Shintō CavesAma no Yasukawara Cave, Takachiho, Miyazaki, Kyūshū. Fall 2006. A short walk along the Iwato stream from Ama-no-Iwato Jinja, this cave is said to be the one where the kami met to decide how to entice the sun kami Amaterasu out of the cave she retreated into after her brother Susano-o destroyed her rice fields and desecrated her palace.
The cave where Amaterasu hid is said to be across the stream from Ama-no-Iwato shrine. No access across the stream to it, but it can be seen from an observation deck.
Ama no Iwato, Mie. Summer 2012. South of Ise Shrine, on the road to Shima, is another cave called Ama no Iwato, where the sun kami hid until the other gods drew her out.
Udo Cave, Miyazaki, Kyushu. Fall 2006. Udo Cave houses a shrine dedicted to the father of Emperor Jimmu, Japan's legendary first emperor. A walkway at the back of the cave features a breast-like bulge on the rocky ceiling, said to be the breast of Jimmu’s grandmother, which she left behind to feed Jimmu’s father before returning to her sea palace.
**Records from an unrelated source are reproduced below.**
Gut microbiome atlas model msp_0477: Ubiquinone and other terpenoid-quinone biosynthesis
Organism: Firmicutes bacterium CAG:83 (metagenomic species pangenome msp_0477)
3 reactions.
The model file names no subsystems; reactions are grouped by the subsystem or pathway that their identifiers have in BiGG, VMH, KEGG or MetaCyc.

1. L-Tyrosine:2-oxoglutarate aminotransferase (rxn00527), EC 2.6.1.1, 2.6.1.1, 2.6.1.9, 2.6.1.5, 2.6.1.57, 2.6.1.9
   2-Oxoglutarate + L-Tyrosine <-> L-Glutamate + p-hydroxyphenylpyruvate  (cytosol)

2. Chorismate hydroxymutase (rxn01258), EC 5.4.4.2, 5.4.99.6
   Chorismate <-> Isochorismate  (cytosol)

3. rxn04673, EC 2.5.1.-
   1-4-Dihydroxy-2-naphthoate + Phytyl diphosphate -> CO2 + PPi + H+ + Demethylphylloquinone  (cytosol)
MAR08474 | ATP + 2 H2O → AMP + 2 H+ + 2 Pi | extracellular | 3.6.1.5, 3.6.1.6, 3.6.1.42 | ENTPD2 or ENTPD1 or ENTPD3 or CANT1 or ENTPD5 or ENTPD8 or ENTPD4 or ENTPD6 | - Closed in the default model.
MAR08477 | ADP + dCMP + H+ ⇌ ATP + deoxycytidine | mitochondria | - | DCK | -
MAR08481 | dADP + dGDP → dATP + dGMP | mitochondria | - | - | - Closed in the default model.
MAR08482 | H+ + NADPH + oxidized thioredoxin → NADP+ + thioredoxin | mitochondria | 1.8.1.9 | TXNRD2 or TXNRD3 or TXNRD1 | - Closed in the default model.
MAR08483 | dUTP + H2O → dUMP + H+ + PPi | nucleus | 3.6.1.23 | DUT | -
MAR08485 | H2O + UDP → H+ + Pi + UMP | Golgi apparatus | 3.6.1.6 | CANT1 or ENTPD4 or ENTPD6 | -
MAR08486 | adenosine + Pi ⇌ adenine + ribose-1-phosphate | cytosol | 2.4.2.1 | PNP | -
MAR08487 | H2O + UMP → Pi + uridine | extracellular | 3.1.3.5 | NT5C3A or NT5E | - Closed in the default model.
MAR08488 | H2O + XTP → H+ + PPi + xanthosine-5-phosphate | cytosol | 3.6.1.19 | ITPA | - Closed in the default model.
MAR08489 | H2O + ITP → H+ + IMP + PPi | cytosol | 3.6.1.19 | ITPA | - Closed in the default model.
MAR04640 | ATP + dUMP → ADP + dUDP | mitochondria | 2.7.4.4, 2.7.4.9 | DTYMK | 13363863, 13363863 Closed in the default model.
MAR06625 | ATP + deoxyuridine → ADP + dUMP + H+ | mitochondria | 2.7.1.21 | TK2 | - Closed in the default model.
MAR06626 | dUMP + H2O → deoxyuridine + Pi | mitochondria | 3.1.3.- | NT5C or NT5M | - Closed in the default model.
1. 1-deoxy-1-imino-D-erythrose 4-phosphate synthase, EC 2.2.1.1
   Aminofructose 6-phosphate + ribose-5-phosphate ⇌ Iminoerythrose 4-phosphate + Sedoheptulose7-phosphate  (cytosol)
   Genes: gva:HMPREF0424_0902 or apv:Apar_0129
Subsystem: Biosynthesis of ansamycins

1. 3-Ketolactose Hydrolase, EC 3.2.1.23
   3-Ketolactose + H2O ⇌ 3-Keto-beta-D-galactose + beta-D-Glucose  (cytosol)
   Genes: lrs:PX52LOC_03356 or gvh:HMPREF9231_1385 or alus:STSP2_02529 or bbp:BBPR_0482
Subsystem: lactose degradation II

1. Cytosol Aminopeptidase, EC 3.4.11.1, 3.4.11.2, 3.4.11.23
   R-S-Cysteinylglycine + H2O ⇌ R-S-Alanine + Glycine  (cytosol)
   Genes: gvh:HMPREF9231_0348
2. L-cysteinylglycine dipeptidase, EC 3.4.11.1, 3.4.11.2, 3.4.11.23
   Cys-Gly + H2O ⇌ L-Cysteine + Glycine  (cytosol)
   Genes: gvh:HMPREF9231_0348
Subsystem: Glutathione metabolism

1. rxn04673, EC 2.5.1.-
   1-4-Dihydroxy-2-naphthoate + Phytyl diphosphate → Demethylphylloquinone + CO2 + PPi + 2 H+  (cytosol)
   Genes: gvg:HMPREF0421_20560
2. Tyrosine Transaminase, EC 2.6.1.1, 2.6.1.5, 2.6.1.57
   L-Tyrosine + 2-Oxoglutarate ⇌ L-Glutamate + p-hydroxyphenylpyruvate  (cytosol)
   Genes: gvh:HMPREF9231_0222 or gvh:HMPREF9231_1230
Subsystem: Ubiquinone and other terpenoid-quinone biosynthesis

1. D-Ribose Pyranase, EC 5.-.-.-, 5.4.99.-, 5.4.99.62
   Ribose ⇌ beta-D-Ribofuranose  (cytosol)
   Genes: gvg:HMPREF0421_20201
Subsystem: ribose phosphorylation

1. 4-Hydroxybutanoate:NAD+ oxidoreductase, EC 1.1.1.61, 1.2.1.16
   4-Oxobutanoate + NADH + H+ ⇌ 4-Hydroxybutanoate + NAD  (cytosol)
   Genes: gvh:HMPREF9231_0570
2. butanal dehydrogenase, EC 1.2.1.10, 1.2.1.57, 1.2.1.87
   Butanal + NAD + CoA ⇌ NADH + H+ + Butyryl-CoA  (cytosol)
   Genes: gvg:HMPREF0421_21285
Subsystem: Butanoate metabolism

1. Biotin:CoA ligase (AMP-forming), EC 6.2.1.11, 6.3.4.10, 6.3.4.11
   BIOT + ATP → Biotinyl-5-AMP + PPi  (cytosol)
   Genes: gvg:HMPREF0421_20364 or dga:DEGR_01000
2. Biotinyl-5'-AMP:apo-[carboxylase] ligase (AMP-forming), EC 6.3.4.10, 6.3.4.11, 6.3.4.15
   Apo-[carboxylase] + Biotinyl-5-AMP ⇌ Holo-[carboxylase] + AMP + 2 H+  (cytosol)
   Genes: gvg:HMPREF0421_20364 or dga:DEGR_01000
Subsystem: Biotin metabolism

1. alkanesulfonate, reduced-FMN:oxygen oxidoreductase, EC 1.14.14.5
   Alkanesulfonate + O2 + FMNH2 ⇌ Sulfite + H2O + FMN + RCHO  (cytosol)
   Genes: pam:PANA_1376
Subsystem: Sulfur metabolism

1. Fumarate Hydratase, EC 4.2.1.2
   L-Malate ⇌ H2O + Fumarate  (cytosol)
   Genes: ccv:CCV52592_0433
2. Complex_II, EC 1.3.5.1
   Q + Succinate ⇌ QH2 + Fumarate  (cytosol)
   Genes: gvg:HMPREF0421_20964 or gvh:HMPREF9231_0988
Subsystem: Citrate cycle (TCA cycle)

1. carbon-monoxide,water:ferredoxin oxidoreductase, EC 1.2.7.4
   CO2 + 3 H+ + Reducedferredoxin ⇌ CO + H2O + Oxidizedferredoxin  (cytosol)
   Genes: cthm:CFE_0172
2. Fructose-Bisphosphate Aldolase, Putative, EC 4.1.2.13
   Glycerone-phosphate + Glyceraldehyde3-phosphate ⇌ D-fructose-1,6-bisphosphate  (cytosol)
   Genes: gvh:HMPREF9231_1338
Subsystem: Methane metabolism
Glycerone <=> Glycerone phosphate. Phosphoenolpyruvate + Glycerone <=> Pyruvate + Glycerone phosphate (R01012, EC 2.7.1.121). Catalysed by phosphoenolpyruvate---glycerone phosphotransferase subunit DhaL: dhaL (HC352_02765); phosphoenolpyruvate---glycerone phosphotransferase subunit DhaM: HC352_05765.
L-Glutamate 5-semialdehyde <=> L-Glutamate. L-Glutamate 5-semialdehyde + NAD+ + H2O <=> L-Glutamate + NADH + H+ (R00245, EC 1.2.1.88). Catalysed by RHH-type transcriptional regulator, proline utilization regulon repressor / proline dehydrogenase / delta 1-pyrroline-5-carboxylate dehydrogenase: HC352_04920.
Lactose <=> alpha-D-Glucose + D-Galactose. Lactose + H2O <=> alpha-D-Glucose + D-Galactose (R01678, EC 3.2.1.23). Catalysed by beta-galactosidase: HC352_00955; evolved beta-galactosidase subunit alpha: ebgA (HC352_06060); evolved beta-galactosidase subunit beta: HC352_06055.
Raffinose <=> Sucrose. Raffinose + H2O <=> D-Galactose + Sucrose (R01103, EC 3.2.1.22). Catalysed by alpha-galactosidase: HC352_02695.
Melibiose <=> D-Glucose. Melibiose + H2O <=> D-Galactose + D-Glucose (R01101, EC 3.2.1.22). Catalysed by alpha-galactosidase: HC352_02695.
D-Gal alpha 1->6D-Gal alpha 1->6D-Glucose <=> D-Galactose. D-Gal alpha 1->6D-Gal alpha 1->6D-Glucose + H2O <=> D-Galactose + Melibiose (R05549, EC 3.2.1.22). Catalysed by alpha-galactosidase: HC352_02695.
Raffinose <=> Stachyose. Stachyose + H2O <=> Raffinose + D-Galactose (R03634, EC 3.2.1.22). Catalysed by alpha-galactosidase: HC352_02695.
sn-Glycerol 3-phosphate <=> Glycerol. sn-Glycerol 3-phosphate + H2O <=> Glycerol + Orthophosphate (R00841, EC 3.1.3.21). Catalysed by glycerol-1-phosphatase: HC352_04585.
sn-Glycerol 3-phosphate <=> Glycerol. ATP + Glycerol <=> ADP + sn-Glycerol 3-phosphate (R00847, EC 2.7.1.30). Catalysed by glycerol kinase: glpK (HC352_01280).
sn-Glycerol 3-phosphate <=> Glycerone phosphate. sn-Glycerol 3-phosphate + FAD <=> Glycerone phosphate + FADH2 (R00848, EC 1.1.5.3). Catalysed by glycerol-3-phosphate dehydrogenase: glpA (HC352_01305); glycerol-3-phosphate dehydrogenase subunit B: glpB (HC352_01300); glycerol-3-phosphate dehydrogenase subunit C: HC352_01295.
1,2-Diacyl-sn-glycerol <=> Phosphatidate. ATP + 1,2-Diacyl-sn-glycerol <=> ADP + Phosphatidate (R02240, EC 2.7.1.107). Catalysed by diacylglycerol kinase (ATP): HC352_05030.
N-Acetyl-D-glucosamine 6-phosphate <=> D-Glucosamine 6-phosphate. N-Acetyl-D-glucosamine 6-phosphate + H2O <=> D-Glucosamine 6-phosphate + Acetate (R02059, EC 3.5.1.25). Catalysed by N-acetylglucosamine-6-phosphate deacetylase: HC352_01615.
N-Acetyl-D-glucosamine 6-phosphate <=> N-Acetyl-D-mannosamine 6-phosphate (R02087, EC 5.1.3.9). Catalysed by N-acylglucosamine-6-phosphate 2-epimerase: HC352_01605.
Lactosylceramide <=> Globotriaosylceramide. H2O + Globotriaosylceramide <=> D-Galactose + Lactosylceramide (R05961, EC 3.2.1.22). Catalysed by alpha-galactosidase: HC352_02695.
Globotriaosylceramide <=> Globoside. H2O + Globoside <=> N-Acetyl-D-galactosamine + Globotriaosylceramide (R05963, EC 3.2.1.52). Catalysed by hexosaminidase: HC352_00755.
GM3 <=> GM2. GM2 + H2O <=> GM3 + N-Acetyl-D-galactosamine (R06004, EC 3.2.1.52). Catalysed by hexosaminidase: HC352_00755.
CDP-diacylglycerol <=> Phosphatidylglycerophosphate. CDP-diacylglycerol + sn-Glycerol 3-phosphate <=> CMP + Phosphatidylglycerophosphate (R01801, EC 2.7.8.5). Catalysed by CDP-diacylglycerol---glycerol-3-phosphate 3-phosphatidyltransferase: pgsA (HC352_03070).
Cardiolipin <=> Phosphatidylglycerol. 2 Phosphatidylglycerol <=> Cardiolipin + Glycerol (R07390, EC 2.7.8.-). Catalysed by cardiolipin synthase A/B: HC352_02145.
One subsystem of Model Exported from COBRA Toolbox (emilpaulitz/PCM), a genome-scale metabolic model of an organism or community that the file does not name: 7 reactions and 2 genes.

1. ATP:pyridoxal 5'-phosphotransferase, EC 2.7.1.35
   Adenosine 5-triphosphate + H+, proton + Pyridoxal + 0.447002 prot_standard -> Adenosine 5-diphosphate + Pyridoxal phosphate  (chloroplast)
   Note: Imported from aragem model, gpr from Uniprot

2. pyridoxamine-5'-phosphate:oxygen oxidoreductase (deaminating), EC 1.4.3.5
   H2O, water + O2, oxygen + H+, proton + Pyridoxamine phosphate + 0.499798 prot_Q9LTX3 -> Pyridoxal phosphate + Hydrogen peroxide + Ammonia  (chloroplast)
   Genes: At5g49970
   Note: Imported from aragem model, gpr from Uniprot

3. pyridoxine 5'-phosphate:oxygen oxidoreductase, EC 1.4.3.5
   O2, oxygen + Pyridoxine phosphate + 0.499798 prot_Q9LTX3 -> Pyridoxal phosphate + Hydrogen peroxide  (chloroplast)
   Genes: At5g49970
   Note: Imported from aragem model, gpr from Uniprot

4. pyridoxine:NADP+ 4-oxidoreductase, EC 1.1.1.65
   NADP+ + Pyridoxine + 3.7271 prot_Q56Y42 -> NADPH + H+, proton + Pyridoxal  (chloroplast)
   Genes: At5g53580
   Note: Imported from aragem model, gpr from Uniprot

5. pyridoxine:NADP+ 4-oxidoreductase (reversible), EC 1.1.1.65
   NADPH + H+, proton + Pyridoxal + 0.756709 prot_Q56Y42 -> NADP+ + Pyridoxine  (chloroplast)
   Genes: At5g53580
   Note: Imported from aragem model, gpr from Uniprot

6. ATP:pyridoxine 5'-phosphotransferase, EC 2.7.1.35
   Adenosine 5-triphosphate + H+, proton + Pyridoxine + 0.447002 prot_standard -> Adenosine 5-diphosphate + Pyridoxine phosphate  (chloroplast)
   Note: Imported from aragem model, gpr from Uniprot

7. ATP:pyridoxal 5'-phosphotransferase, EC 2.7.1.35
   Adenosine 5-triphosphate + H+, proton + Pyridoxamine + 0.447002 prot_standard -> Adenosine 5-diphosphate + Pyridoxamine phosphate  (chloroplast)
   Note: Imported from aragem model, gpr from Uniprot

Subsystem: MetaCyc:pyridoxal 5'-phosphate salvage I
Pathway: Methane metabolism - Bacillus cereus E33L
KEGG pathway bcz00680
Organism: Bacillus cereus E33L (Prokaryotes > Bacteria > Bacilli > Bacillus)
Class: Metabolism > Energy metabolism

Methane is metabolized principally by methanotrophs and methanogens in the global carbon cycle. Methanotrophs consume methane as the only source of carbon, while methanogens produce methane as a metabolic byproduct. Methylotrophs, which are microorganisms that can obtain energy for growth by oxidizing one-carbon compounds, such as methanol and methane, are situated between methanotrophs and methanogens. Methanogens can obtain energy for growth by converting a limited number of substrates to methane under anaerobic conditions. Three types of methanogenic pathways are known: CO2 to methane, methanol to methane, and acetate to methane. Methanogens use 2-mercaptoethanesulfonate (CoM; coenzyme M) as the terminal methyl carrier in methanogenesis and have four enzymes for CoM biosynthesis. Coenzyme B-Coenzyme M heterodisulfide reductase (Hdr), requiring for the final reaction steps of methanogenic pathway, is divided into two types: cytoplasmic HdrABC in most methanogens and membrane-bound HdrED in Methanosarcina species. In methanotrophs and methyltrophs methane is oxidized to form formaldehyde, which is at the diverging point for further oxidation to CO2 for energy source and assimilation for biosynthesis. There are three pathways that convert formaldehyde to C2 or C3 compounds: serine pathway, ribulose monophosphate pathway, and xylulose monophosphate pathway. The first two pathways are found in prokaryotes and the third is found in yeast. As a special case of methylotrophs, various amines can be used as carbon sources in trimethylamine metabolism.

[Serine biosynthesis, glycerate-3P => serine (module M00020, partly present)]
1. 3-Phospho-D-glycerate => 3-Phosphonooxypyruvate. 3-Phospho-D-glycerate + NAD+ <=> 3-Phosphonooxypyruvate + NADH + H+ (R01513, EC 1.1.1.95). Catalysed by D-3-phosphoglycerate dehydrogenase / 2-oxoglutarate reductase: serA (BCE33L2968).
2. 3-Phosphonooxypyruvate => O-Phospho-L-serine. O-Phospho-L-serine + 2-Oxoglutarate <=> 3-Phosphonooxypyruvate + L-Glutamate (R04173, EC 2.6.1.52). Catalysed by phosphoserine aminotransferase: serC (BCE33L2969).
3. O-Phospho-L-serine => L-Serine. Reaction R00582. No gene of this genome is placed on this step.

[Formaldehyde assimilation, ribulose monophosphate pathway (module M00345, partly present)]
1. D-Ribulose 5-phosphate + Formaldehyde => D-arabino-Hex-3-ulose 6-phosphate. Reaction R05338. No gene of this genome is placed on this step.
2. D-arabino-Hex-3-ulose 6-phosphate => D-Fructose 6-phosphate. Reaction R05339. No gene of this genome is placed on this step.
3. D-Fructose 6-phosphate => D-Fructose 1,6-bisphosphate. ATP + D-Fructose 6-phosphate <=> ADP + D-Fructose 1,6-bisphosphate (R00756, EC 2.7.1.11). Catalysed by 6-phosphofructokinase 1: pfk (BCE33L4340).
4. D-Fructose 1,6-bisphosphate <=> D-Glyceraldehyde 3-phosphate. D-Fructose 1,6-bisphosphate <=> Glycerone phosphate + D-Glyceraldehyde 3-phosphate (R01068, EC 4.1.2.13). Catalysed by fructose-bisphosphate aldolase, class II: fba (BCE33L2256), BCE33L5035, fba (pE33L466_0305).

[Further reactions]
* Glycine => L-Serine. 5,10-Methylenetetrahydrofolate + Glycine + H2O <=> Tetrahydrofolate + L-Serine (R00945, EC 2.1.2.1). Catalysed by glycine hydroxymethyltransferase: glyA (BCE33L5015).
* 2-Phospho-D-glycerate <=> Phosphoenolpyruvate. 2-Phospho-D-glycerate <=> Phosphoenolpyruvate + H2O (R00658, EC 4.2.1.11). Catalysed by enolase 1/2/3: eno (BCE33L4824).
* Oxaloacetate => (S)-Malate. (S)-Malate + NAD+ <=> Oxaloacetate + NADH + H+ (R00342, EC 1.1.1.37). Catalysed by malate dehydrogenase: mdh (BCE33L4333).
* Acetate <=> Acetyl phosphate. ATP + Acetate <=> ADP + Acetyl phosphate (R00315, EC 2.7.2.1). Catalysed by acetate kinase: ackA (BCE33L4381).
* Acetyl phosphate <=> Acetyl-CoA. Acetyl-CoA + Orthophosphate <=> CoA + Acetyl phosphate (R00230, EC 2.3.1.8). Catalysed by phosphate acetyltransferase: pta (BCE33L5085).
* Acetate <=> Acetyl-CoA. ATP + Acetate + CoA <=> AMP + Diphosphate + Acetyl-CoA (R00235, EC 6.2.1.1). Catalysed by acetyl-CoA synthetase: acs (BCE33L2292), acsA (BCE33L4389), acsA (BCE33L4411).
* (2R)-3-Sulfolactate => 3-Sulfopyruvate. (2R)-3-Sulfolactate + NAD+ <=> 3-Sulfopyruvate + NADH + H+ (R07136, EC 1.1.1.37). Catalysed by malate dehydrogenase: mdh.
* D-Fructose 1,6-bisphosphate => D-Fructose 6-phosphate. D-Fructose 1,6-bisphosphate + H2O <=> D-Fructose 6-phosphate + Orthophosphate (R00762, EC 3.1.3.11). Catalysed by fructose-1,6-bisphosphatase II: fbp (BCE33L4688), BCE33L5033.
* L-Serine => 5,10-Methylenetetrahydromethanopterin. L-Serine + 5,6,7,8-Tetrahydromethanopterin <=> 5,10-Methylenetetrahydromethanopterin + Glycine + H2O (R09099, EC 2.1.2.1). Catalysed by glycine hydroxymethyltransferase: glyA.
* 2-Phospho-D-glycerate <=> 3-Phospho-D-glycerate (R01518, EC 5.4.2.11, 5.4.2.12). Catalysed by 2,3-bisphosphoglycerate-dependent phosphoglycerate mutase: gpm (BCE33L1571), BCE33L1881, gpm (BCE33L2234), pgm (BCE33L3503), gpmA (BCE33L4696); 2,3-bisphosphoglycerate-independent phosphoglycerate mutase: gpmI (BCE33L4825).
* Formate => CO2. Formate + NAD+ <=> H+ + CO2 + NADH (R00519, EC 1.17.1.9). Catalysed by formate dehydrogenase major subunit: fdhF (BCE33L0501), fdhF (BCE33L3281).
* S-(Hydroxymethyl)glutathione => S-Formylglutathione. S-(Hydroxymethyl)glutathione + NAD+ <=> S-Formylglutathione + NADH + H+ (R06983, EC 1.1.1.284). Catalysed by S-(hydroxymethyl)glutathione dehydrogenase / alcohol dehydrogenase: adhB (BCE33L2838).

[Compounds on the map]
CO2; Pyruvate; Acetyl-CoA; Acetate; Oxaloacetate; Glycine; Glyoxylate; Formate; L-Serine; Formaldehyde; Phosphoenolpyruvate; L-Tyrosine; D-Fructose 6-phosphate; Tetrahydrofolate; Glycerone phosphate; D-Glyceraldehyde 3-phosphate; Methanol; 5,10-Methylenetetrahydrofolate; (S)-Malate; Hydroxypyruvate; Glycerone; 3-Phospho-D-glycerate; D-Ribulose 5-phosphate; Methylamine; Acetyl phosphate; D-Xylulose 5-phosphate; CO; D-Glycerate; 2-Oxoadipate; D-Fructose 1,6-bisphosphate; Tyramine; Dimethylamine; Trimethylamine; Sulfoacetaldehyde; 2-Phospho-D-glycerate; Methanofuran; Coenzyme F420; Formylmethanofuran; O-Phospho-L-serine; S-Formylglutathione; N-Methyl-L-glutamate; Reduced coenzyme F420; Trimethylamine N-oxide; 5,6,7,8-Tetrahydromethanopterin; 5-Formyl-5,6,7,8-tetrahydromethanopterin; Methane; 3-Phosphonooxypyruvate; Coenzyme M; 2-(Methylthio)ethanesulfonate; 5,10-Methenyltetrahydromethanopterin; L-Malyl-CoA; 5,10-Methylenetetrahydromethanopterin; 5-Methyl-5,6,7,8-tetrahydromethanopterin; Coenzyme B; 5-Amino-6-(1-D-ribitylamino)uracil; Coenzyme M 7-mercaptoheptanoylthreonine-phosphate heterodisulfide; 3-Sulfopyruvate; D-arabino-Hex-3-ulose 6-phosphate; (2R)-O-Phospho-3-sulfolactate; (2R)-3-Sulfolactate; S-(Hydroxymethyl)glutathione; (R)-(Homo)2-citrate; 2-Oxopimelate; 2-Oxosuberate; 7-Oxoheptanoic acid; 7-Mercaptoheptanoic acid; 7-Mercaptoheptanoylthreonine; (-)-threo-Iso(homo)2-citrate; (R)-(Homo)3-citrate; (-)-threo-Iso(homo)3-citrate; 5-Methyl-H4SPT; Tetrahydrosarcinapterin; Coenzyme F420-3; Coenzyme F420-1; Coenzyme F420-0; 7,8-Didemethyl-8-hydroxy-5-deazariboflavin; (2S)-Lactyl-2-diphospho-5'-guanosine; (2S)-2-Phospholactate; cis-(Homo)2-aconitate; cis-(Homo)3-aconitate; gamma-Glutamyltyramine; (5-Formylfuran-3-yl)methyl phosphate; [5-(Aminomethyl)furan-3-yl]methyl phosphate; [5-(Aminomethyl)furan-3-yl]methyl diphosphate; (4-{4-[2-(gamma-L-Glutamylamino)ethyl]phenoxymethyl}furan-2-yl)methanamine; 5-Amino-5-(4-hydroxybenzyl)-6-(D-ribitylimino)-5,6-dihydrouracil; Dehydro coenzyme F420-0; Enolpyruvoyl-2-diphospho-5'-guanosine

[Related pathways]
* Glycolysis / Gluconeogenesis; Pentose phosphate pathway; Glycine, serine and threonine metabolism; Lysine biosynthesis; Glyoxylate and dicarboxylate metabolism; Other carbon fixation pathways; Riboflavin metabolism; Folate biosynthesis; Nitrogen metabolism; Sulfur metabolism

Mt. Fuji CavesHitoana, Yamanashi. Spring 2008. To the west of Fuji, Hitoana is a cave where the sixteenth century ascetic-mystic Kakugyo meditated until the spirit of the mountain appeared to him in a vision as a dual god that was both the female Asama-Sengen and the Buddha Dainichi. Kakugyo was one of the founders of Fuji-ko, societies for worshipping Fuji as a god and savior of Japan. As part of the worship, Kakugyo promoted summer pilgrimages to the summit and climbed the mountain over 100 times himself.
Fuji Lava Caves. Fall 2009. Fuji Lava Caves are known for their ice stalactites and stalacmites, but so many visitors enter, ice blocks are set up to prevent the icicles from melting.
Buddhist CavesNatadera, Ishikawa. Winter 2008. The caves are in a hillside above the grounds of a temple dedicated to Kannon, the Buddhist goddess of mercy. One cave houses a altar; visitors walk through the cave to be cleansed and reborn.
Muroto Cave, Fall 2009. Muroto Cave, Kochi, Shikoku. Summer 2009. The cave is said to be where Kobo Daishi (774–835), the founder of the Shingon sect of Buddhism, attained enlightenment.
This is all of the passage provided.